= Danish UNIX User Group =

Computer user group focused on UNIX

The Danish UNIX systems User Group (Dansk UNIX-system Bruger Gruppe, DKUUG) is a computer user group focused around UNIX. It was the first Internet provider in Denmark and also created and maintained the .dk internet domain for the country.

Founded 18 November 1983, DKUUG is a primary advisor on the Danish UNIX and Open Standards use. The group is active in the standards processes for UNIX, POSIX, the Internet, the World Wide Web, and Open Document Format.

== History ==
The Danish UNIX User Group was founded on 18 November 1983 with the purpose of promoting UNIX and providing Internet access to the Danish academic community and the whole of Denmark. An offshoot of the EUUG, the DKUUG membership was originally 41 people from the Danish academic and business computing industry.
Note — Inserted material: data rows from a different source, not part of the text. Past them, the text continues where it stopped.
Gene set: Evaluation Eribulin Irinotecan Pediatric GSE146687 1
Species: Homo sapiens
Database: Enrichr library RNAseq Automatic GEO Signatures Human
Study: GSE146687
Set type: genes differentially expressed between conditions of a GEO RNA-seq study

Up-regulated or higher (250):
ABCA10, ABCA12, ABTB2, ACAD11, ACTA2, AEN, AFF3, AKR1C7P, ALOX5, AMZ2P1, ANKRA2, ANO9, ANXA1, APBB3, APLF, ARC, ARVCF, ASCC3, ASTN2, ATF3, ATP6V1E2, BAX, BBC3, BEST1, BHLHE41,
BLOC1S2, BTG2, C1orf226, CASP7, CCDC50, CCDC90B, CD70, CDC42BPG, CDIP1, CDKN1A, CEBPG, CELSR3, CEMIP2, CEP135, CEP85L, CES2, CES3, CFLAR, CLDN15, CLEC18B, CLIP1, CLIP4, COBLL1, COL5A3, COL7A1,
CPB2, CREB5, CXCL8, CYFIP2, CYLD, DDB2, DGKA, DHRS2, DNAH17, DNAJB5, DNAJB6, DNM3, DRAM1, DUSP14, DUSP16, DUSP8, EI24, EIF2AK3, ENOX1, EPS8L2, ETS1, ETV7, FAM169A, FAS, FAT1,
FBXL5, FBXO22, FBXO42, FDXR, FOSL2, GADD45A, GAL3ST4, GALNTL6, GAREM1, GAS2L3, GCC2, GDF15, GLS2, GPHN, GPR108, HDAC9, HHAT, HSD17B7P2, HSPA4L, HSPB8, IER5, IFRD1, IKBIP, IL32, IL7R,
ING3, INKA2, INPP5D, IQGAP2, ITGAM, JAG1, JUN, KAT2B, KL, KPNA1, KRT80, KRTAP5-2, LCAT, LCP1, LETM2, LIF, LOXL4, LPXN, LRRC37A11P, MAMDC2, MAMDC4, MAP2K3, MAP4K4, MAP4K5, MBNL2,
MCAM, MDM2, MICALL1, MICALL2, MSI2, NDUFAF6, NECTIN4, NFKB1, NFKB2, NFKBIB, NFYC, NLRX1, NOTCH1, NR1D1, NR1D2, NSF, NTPCR, NUP58, OCIAD1, OR7E122P, OR7E62P, PANK2, PARD6G, PAX5, PDGFC,
PER2, PHLDA3, PI4KAP2, PIDD1, PLA2G4C, PLK3, PLXNB1, PLXNB2, POLH, POMZP3, POPDC2, PPM1D, PPP2CB, PPP4R1L, PPP4R3A, PRICKLE2, PRKAB1, PRPF38B, PSMD12, PSTPIP2, PTP4A1, PTPN21, RABGGTA, RAD51C, RANBP3L,
RCAN1, RELB, RETSAT, REV3L, RGS12, RHOBTB2, RHOQ, RNF19B, RP11-160H12.3, RP11-467J12.4, RP11-55J15.2, RP11-58K22.2, RPL23AP82, RPS27L, RPS6KA1, RRM2B, RTN1, S100A2, SAMD4A, SAV1, SBF2, SCG2, SCHIP1, SCRIB, SERPINE1,
SERTAD2, SESN1, SESN2, SIK3, SINHCAF, SLC11A1, SLC12A4, SLC16A12, SLC30A1, SLC35G2, SLC3A2, SQSTM1, SRA1, SSUH2, ST6GALNAC2, STK17A, SYNGAP1, SYT12, TAB2, TBC1D22B, TBK1, TBX4, TFE3, TGM4, TIAM2,
TM7SF3, TMEM217, TMEM68, TNFAIP3, TNFRSF12A, TNFRSF9, TNIP2, TRAC, TRAF4, TRIAP1, TRIM22, TRIM55, TSC22D2, UACA, UNK, UTY, VWCE, XPC, YBX3, ZBTB21, ZBTB38, ZC3H7A, ZNF337, ZNF655, ZNF767P

Down-regulated or lower (250):
ABHD14A, ABHD14B, ABRAXAS1, AC004980.9, ACAA2, ACP6, ACSS2, ADCYAP1R1, ADD2, ADGRB3, ADGRG2, AKR1C1, AKR1C2, ALDH6A1, AMACR, AMPD2, AMPD3, ANGEL1, ANXA6, APEX1, ARB2A, ARL2BP, ASB9, ASIC1, ATP11C,
ATP2B4, ATP5F1A, ATXN7L3B, B4GAT1, BBX, BCAM, BIVM-ERCC5, BMERB1, BMF, BMP6, BRD3OS, BTF3, C1orf21, C2orf81, CAPRIN1, CBX8, CD109, CD46, CD81, CD99, CDC14B, CETN2, CLIP3, CNTN4, COL1A2,
COMMD9, COPG1, CORO2B, CPD, CPNE3, CREB3L4, CRTAP, CTAGE7P, CTDSPL, CTSF, CTSK, CUL4B, CUL7, CYBRD1, DBH, DCAF4, DDHD2, DENND11, DFFB, DHCR7, DHX40, DIPK1B, DKK3, DLG4, DNAJC19P9,
DNAJC4, DNMT3A, DPY19L3, EFNB3, EIF2A, EIF4B, ELP2, ENDOV, ERCC3, ERG28, ERGIC1, EXD2, FAM117B, FAM163B, FAM234B, FBLN7, FBXO25, FKBP10, FKBP9, FMNL3, FMOD, GALNT2, GLB1, GLG1, GLT8D2,
GOLM2, GRIN2D, GRK3, GSTM2, GSTM4, HADHA, HOXB3, HPDL, HS2ST1, HSPG2, HTR7P1, IDH1, IFT140, INSYN2B, IQSEC2, ITM2C, KANK2, KDELR1, KIZ, KREMEN1, L3MBTL3, LDLRAD4, LGI2, LMO2, LMO3,
LTA4H, LYL1, LYPD3, MAGED1, MAGEH1, MAML3, MATN2, MBLAC2, MEGF11, METAP2, MFAP4, MGST1, MIEF2, MMP15, MPP1, MRPS27, MSL3B, MTURN, NDRG3, NIPSNAP1, NOA1, NOB1, NSDHL, NUDT16, P3H1,
PABPC1, PABPC4L, PACSIN1, PAIP2B, PAPSS1, PAPSS2, PCDH8, PCDHB5, PDIA3, PDIA5, PEBP1, PEMT, PEX5, PFKM, PGD, PGRMC2, PIANP, PLA2G3, PLCD4, PLD2, PRAC1, PRDX4, PRKACB, PROKR1, PRRC1,
PRXL2A, QARS, RAB11A, RAB3B, RACK1, RASD2, RBAK, RBBP9, RBFOX2, RBM43, REEP1, RIOX2, RNASE6, RNF20, RPL7A, RPUSD4, RRBP1, RTKN, RTN4RL1, RUNX1T1, RWDD2A, SCP2, SCRN2, SEC24D, SEL1L,
SEMA6C, SERTM1, SH3BGRL, SHF, SHPRH, SLC25A3, SLC25A42, SLC66A3, SOX3, SPATC1L, SPHKAP, SPIN3, SSR3, ST6GALNAC6, STAT5B, SYK, TARS3, TAS1R1, TBC1D14, TCAF1, TFAP4, TFRC, TLE6, TMED3, TMEM9,
TMEM98, TMOD1, TNN, TOMM20, TPTE2, TRABD2A, TRAM1L1, TRIM13, TRIM6, TSPAN18, TSPAN3, TSPYL5, TXNRD3, USP30, VAV1, ZBTB14, ZCCHC24, ZFP28, ZIC2, ZNF277, ZNF354C, ZNF395, ZNF740, ZNF836, ZSCAN2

Founder Keld Simonsen of the Datalogisk Institut at Copenhagen University served as group foreman from 1983 to 1997. It formed a commercial subsidiary, DKnet, organized as the Danish affiliate of the EUnet network.

In 1996, DKnet was purchased by the Danish PTT TeleDanmark in a private transaction for 20 million DKK.

During the 2000s, the organization has been the subject of internal disagreement and infighting among board members.